Ok, you lost me on the UHMWPE.
 
"Ultra High Molecular Weight Polyethylene" The good stuff, like in joint replacement parts.

And where do I find " joint replacement parts" suitable for a backplate? :D

And no, I don't have it just lying about the office!
 
And where do I find " joint replacement parts" suitable for a backplate? :D

And no, I don't have it just lying about the office!

-messing with you. Just order it from any plastics supplier in a suitable thickness for your purpose. But, yes, it is the same stuff...
 
Akimbo, you and everyone else has been ridiculously helpful. The discomfort is where the webbing passes over the front of the shoulder/chest area and transitions toward the backplate under the arm. You can't tell in the photo but I did sew on a length of soft 1 1/2 inch webbing to the end of the 2 inch that forms the waist band section. The 1 1/2 webbing then loops into the d-ring that is at the end of the shoulder section. It's where I added in the slide release buckles. With your rollers I can leave those out and sew it as a continuous length. Genius! It's a little complicated in an effort to keep it simple but worth a try. I've got plenty of webbing. It will be a few days before I can make a prototype but I'll let you know how it goes.

Ok, you lost me on the UHMWPE.
Sorry, I've been gone for a few days and just catching up now.

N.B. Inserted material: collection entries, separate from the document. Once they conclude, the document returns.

Pathway: Photosynthesis - Elaeis guineensis (African oil palm)
KEGG pathway egu00195
Organism: Elaeis guineensis (African oil palm) (Eukaryotes > Plants > Monocots > Palm family)
Class: Metabolism > Energy metabolism

[Reactions]
- Plastoquinol + Oxidized plastocyanin => Plastoquinone + Reduced plastocyanin. Plastoquinol + 2 Oxidized plastocyanin + 2 H+ <=> Plastoquinone + 2 Reduced plastocyanin + 4 H+ (R03817, EC 7.1.1.6). Catalysed by cytochrome b6-f complex iron-sulfur subunit: 105049872.
- Plastoquinone + H2O => Plastoquinol + Oxygen. 2 H2O + 2 Plastoquinone + 4 hn <=> Oxygen + 2 Plastoquinol (R09503, EC 1.10.3.9). Catalysed by photosystem II P680 reaction center D1 protein: psbA (12079499); photosystem II P680 reaction center D2 protein: psbD (12079388).
- Reduced plastocyanin + Oxidized ferredoxin => Oxidized plastocyanin + Reduced ferredoxin. Reduced plastocyanin + Oxidized ferredoxin + hn <=> Oxidized plastocyanin + Reduced ferredoxin (R09542, EC 1.97.1.12). Catalysed by photosystem I P700 chlorophyll a apoprotein A1: psaA (12079391); photosystem I P700 chlorophyll a apoprotein A2: psaB (12079466); photosystem I iron-sulfur center: psaC (12079489).

[Other genes on the map]
- psbB (12079476): photosystem II CP47 chlorophyll apoprotein [K02704]
- psbC (12079462): photosystem II CP43 chlorophyll apoprotein [K02705]
- psbE (12079405): photosystem II cytochrome b559 alpha subunit [K02707]
- psbF (12079404): photosystem II cytochrome b559 beta subunit [K02708]
- psbH (12079417): photosystem II phosphoprotein [K02709]
- psbI (12079513): photosystem II protein I [K02710]
- psbJ (12079402): photosystem II protein J [K02711]
- psbK (12079512): photosystem II protein K [K02712]
- psbL (12079403): photosystem II protein L [K02713]
- psbM (12079383): photosystem II protein M [K02714]
- 105047072: oxygen-evolving enhancer protein 1, chloroplastic [K02716]
- 140858495: oxygen-evolving enhancer protein 1, chloroplastic [K02716]
- 105032043: oxygen-evolving enhancer protein 2, chloroplastic [K02717]
- 105033747: oxygen-evolving enhancer protein 2, chloroplastic [K02717]
- 105044486: psbP-like protein 1, chloroplastic isoform X1 [K02717]
- 105046935: oxygen-evolving enhancer protein 3-1, chloroplastic [K08901]
- 105052400: photosynthetic NDH subunit of lumenal location 3, chloroplastic [K08901]
- 105052408: oxygen-evolving enhancer protein 3-2, chloroplastic [K08901]
- 105055381: photosynthetic NDH subunit of lumenal location 3, chloroplastic isoform X3 [K08901]
- 105056630: photosynthetic NDH subunit of lumenal location 2, chloroplastic [K08901]
- 105058560: photosynthetic NDH subunit of lumenal location 2, chloroplastic [K08901]
- 105058920: photosynthetic NDH subunit of lumenal location 3, chloroplastic [K08901]
- 105033414: photosystem II 10 kDa polypeptide, chloroplastic [K03541]
- 105049085: photosystem II 10 kDa polypeptide, chloroplastic [K03541]
- psbT (12079477): photosystem II protein T [K02718]
- 105037794: photosystem II reaction center W protein, chloroplastic [K02721]
- 105056825: photosystem II reaction center W protein, chloroplastic [K02721]
- 105043521: LOW QUALITY PROTEIN: photosystem II reaction center proteins PsbY, chloroplastic [K02723]
- 105054056: photosystem II reaction center proteins PsbY, chloroplastic [K02723]
- psbZ (12079390): photosystem II protein Z [K02724]
- 105047004: photosystem II repair protein PSB27-H1, chloroplastic [K08902]
- 105053658: photosystem II reaction center PSB28 protein, chloroplastic [K08903]
- 105055013: photosystem I reaction center subunit II, chloroplastic [K02692]
- 105043122: photosystem I reaction center subunit IV A, chloroplastic [K02693]
- 105046752: photosystem I reaction center subunit III, chloroplastic [K02694]
- 140851010: photosystem I reaction center subunit III, chloroplastic-like [K02694]
- 105037273: LOW QUALITY PROTEIN: photosystem I reaction center subunit V, chloroplastic [K08905]
- 105050039: photosystem I reaction center subunit V, chloroplastic [K08905]
- 105044241: photosystem I reaction center subunit VI, chloroplastic [K02695]
- 105047376: photosystem I reaction center subunit VI, chloroplastic isoform X1 [K02695]
- psaI (12079400): photosystem I subunit VIII [K02696]
- psaJ (12079410): photosystem I subunit IX [K02697]
- 105046700: photosystem I reaction center subunit psaK, chloroplastic [K02698]
- 105038844: photosystem I reaction center subunit XI, chloroplastic [K02699]
- 140851668: photosystem I reaction center subunit N, chloroplastic-like [K02701]
- 140851705: LOW QUALITY PROTEIN: photosystem I reaction center subunit N, chloroplastic-like [K02701]
- 105038285: photosystem I subunit O [K14332]
- petA (12079475): cytochrome f [K02634]
- petB (12079418): cytochrome b6 [K02635]
- petD (12079419): cytochrome b6/f complex subunit IV [K02637]
- petG (12079407): cytochrome b6/f complex subunit V [K02640]
- petN (12079382): cytochrome b6/f complex subunit VIII [K03689]
- 105055143: plastocyanin B'/B'' [K02638]
- 105059670: plastocyanin B'/B'' [K02638]
- 105033044: ferredoxin, root R-B1 [K02639]
- 105034183: ferredoxin-A [K02639]
- 105034502: ferredoxin

[Modules complete in this genome]
- F-type ATPase, prokaryotes and chloroplasts (M00157)
- Photosystem II (M00161)
- Photosystem I (M00163)
EMBL GEMs Bradyrhizobium erythrophlei GAS478: Transport
Organism: Bradyrhizobium erythrophlei GAS478
71 reactions and 92 genes.
The model file names no subsystems; reactions are grouped by the subsystem or pathway that their identifiers have in BiGG, VMH, KEGG or MetaCyc.

reaction | equation | compartment | EC | gene rule | PMID
ABZtex: 4 aminobenzoate extracellular to cytosol | 4-Aminobenzoate [extracellular space] ⇌ 4-Aminobenzoate [cytosol] | several | - | - | -
ALAabc: L-alanine transport via ABC system | ATP [cytosol] + H2O [cytosol] + L-Alanine [extracellular space] → ADP [cytosol] + L-Alanine [cytosol] + H+ [cytosol] + Phosphate [cytosol] | several | - | (WP_074272932.1 and WP_074274564.1 and WP_074274572.1 and WP_074281339.1 and WP_074281547.1) or (WP_074274107.1 and WP_074274563.1 and WP_074275015.1 and WP_074275016.1 and WP_074275017.1) | -
ARBt2r: L-arabinose transport via proton symport | L-Arabinose [extracellular space] + H+ [extracellular space] ⇌ L-Arabinose [cytosol] + H+ [cytosol] | several | - | WP_074273261.1 or WP_074281155.1 | -
ASPt2r: L aspartate reversible transport via proton symport | L-Aspartate [extracellular space] + H+ [extracellular space] ⇌ L-Aspartate [cytosol] + H+ [cytosol] | several | - | WP_074272738.1 | -
BUTSabc: Butanesulfonate transport via ABC system | ATP [cytosol] + H2O [cytosol] + Butanesulfonate [extracellular space] → ADP [cytosol] + H+ [cytosol] + Phosphate [cytosol] + Butanesulfonate [cytosol] | several | - | WP_074276874.1 and WP_074281477.1 and WP_083641065.1 | -
CAt4: Calcium transport inout via proton antiporter | Calcium [cytosol] + H+ [extracellular space] ⇌ H+ [cytosol] + Calcium [extracellular space] | several | - | WP_074280370.1 | -
CD2abc1: Cadmium transport out via ABC system | ATP [cytosol] + Cadmium [cytosol] + H2O [cytosol] → ADP [cytosol] + H+ [cytosol] + Phosphate [cytosol] + Cadmium [extracellular space] | several | 3.6.3.46 | WP_074273990.1 or WP_074275103.1 | -
CD2t4: Cadminum transport out via antiport | Cadmium [cytosol] + H+ [extracellular space] + Potassium [extracellular space] → H+ [cytosol] + Potassium [cytosol] + Cadmium [extracellular space] | several | - | WP_074276235.1 | -
CHOLSabc_1: Choline sulfate transport in via ABC system | ATP [cytosol] + H2O [cytosol] + Choline sulfate [extracellular space] → ADP [cytosol] + H+ [cytosol] + Phosphate [cytosol] + Choline sulfate [cytosol] | several | - | - | -
CITt12: Citrate transport in via Ni complex | Citrate [extracellular space] + H+ [extracellular space] + Nickel [extracellular space] → Citrate [cytosol] + H+ [cytosol] + Nickel [cytosol] | several | - | - | -
COBALTt5: Cobalt (Co+2) transport via diffusion (extracellular to cytoplasm) | Co2+ [cytosol] ⇌ Co2+ [extracellular space] | several | - | WP_074274981.1 | -
CRO4t3: Chromate transport out via proton antiport | H+ [extracellular space] + Chromate [cytosol] → H+ [cytosol] + Chromate [extracellular space] | several | - | - | -
CYTDt2: Cytidine transport in via proton symport | Cytidine [extracellular space] + H+ [extracellular space] → Cytidine [cytosol] + H+ [cytosol] | several | - | WP_074275061.1 | -
DACTt3: Diacetyl transport out via proton antiport | H+ [extracellular space] + Diacetyl [cytosol] → H+ [cytosol] + Diacetyl [extracellular space] | several | - | - | -
DEXTRINt2: Dextrin transport in via proton symport | H+ [extracellular space] + Dextrin [extracellular space] → H+ [cytosol] + Dextrin [cytosol] | several | - | - | -
DHAt: Dihydroxyacetone transport via facilitated diffusion | Dihydroxyacetone [extracellular space] ⇌ Dihydroxyacetone [cytosol] | several | - | - | -
ETHSabc: Ethanesulfonate transport via ABC system | ATP [cytosol] + H2O [cytosol] + Ethanesulfonate [extracellular space] → ADP [cytosol] + H+ [cytosol] + Phosphate [cytosol] + Ethanesulfonate [cytosol] | several | - | WP_074276874.1 and WP_074281477.1 and WP_083641065.1 | -
FE2abc: Iron (II) transport via ABC system | ATP [cytosol] + H2O [cytosol] + Fe2+ [extracellular space] → ADP [cytosol] + Fe2+ [cytosol] + H+ [cytosol] + Phosphate [cytosol] | several | - | WP_074271893.1 or WP_074274060.1 or (WP_074271674.1 and WP_074272951.1) or (WP_074271810.1 and WP_074271812.1 and WP_083641653.1) | -
FE3abc: Iron (III) transport via ABC system | ATP [cytosol] + H2O [cytosol] + Fe3+ [extracellular space] → ADP [cytosol] + Fe3+ [cytosol] + H+ [cytosol] + Phosphate [cytosol] | several | 3.6.3.30 | (WP_074271674.1 and WP_074272951.1) or (WP_074279536.1 and WP_074279537.1 and WP_083642112.1) or (WP_074279536.1 and WP_074281023.1 and WP_083642112.1) | -
L-glutamate degradation via mesaconate pathway in Mesorhizobium prunaredense

Class: Amino-acid degradation. Proteins placed by automatic annotation (unreviewed entries).

Sub-pathway: acetate and pyruvate from L-glutamate
Step 2 of 4: methylaspartate ammonia-lyase (EC 4.3.1.2). Genes: BQ8794_240307 (A0A1R3V883)
  (2S,3S)-3-methyl-L-aspartate = mesaconate + NH4(+) [RHEA:12829]
L-arginine degradation via ADI pathway in Enterobacter genomosp. O

Class: Amino-acid degradation. Proteins placed by automatic annotation (unreviewed entries).

Sub-pathway: carbamoyl phosphate from L-arginine
Step 1 of 2: arginine deiminase (EC 3.5.3.6). Genes: arcA (AWI28_19520, A0A0X4EKS9)
  L-arginine + H2O = L-citrulline + NH4(+) [RHEA:19597]
L-arginine degradation via ADI pathway in Lactococcus allomyrinae

Class: Amino-acid degradation. Proteins placed by automatic annotation (unreviewed entries).

Sub-pathway: carbamoyl phosphate from L-arginine
Step 1 of 2: arginine deiminase (EC 3.5.3.6). Genes: arcA (D7I46_08140, A0A387BI57)
  L-arginine + H2O = L-citrulline + NH4(+) [RHEA:19597]
L-arginine degradation via ADI pathway in Actinomadura montaniterrae

Class: Amino-acid degradation. Proteins placed by automatic annotation (unreviewed entries).

Sub-pathway: carbamoyl phosphate from L-arginine
Step 1 of 2: arginine deiminase (EC 3.5.3.6). Genes: arcA (F9B16_33885, A0A6L3VS16)
  L-arginine + H2O = L-citrulline + NH4(+) [RHEA:19597]
Organism: Neobacillus massiliamazoniensis. Proteins placed by automatic annotation (unreviewed entries).

Sub-pathway: carbamoyl phosphate from L-arginine
Step 1 of 2: arginine deiminase (EC 3.5.3.6). Genes: arcA (BN000_01013, A0A0U1NT28)
  L-arginine + H2O = L-citrulline + NH4(+) [RHEA:19597]

Pathway: L-arginine degradation via ADI pathway (amino-acid degradation) in Neobacillus massiliamazoniensis.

One thing you might want to check, and I can't tell from the photos, but make sure you don't have a half twist in your webbing from the shoulder down to the the waist.
The webbing should sit flat against your body all the way down from where it leaves the top slot all the way to where it goes into the lower angled slot.
Also, on your shoulder area, it looks like you might have quite a bit of bulk with the padding. This could be contributing to the pinch you're getting.
I have a lot of women your size using this plate and they have all settled on the straight one piece harness. They were skeptical at first but once used the whole webbing debacle goes away. Getting out of one is extremely easy. A lot of people put their arms back and try and slide the rig off. I train to put a hand underneath the harness strap and push out from the front. This way makes it easy and lightning fast and it even works with people who have shoulder issues like myself.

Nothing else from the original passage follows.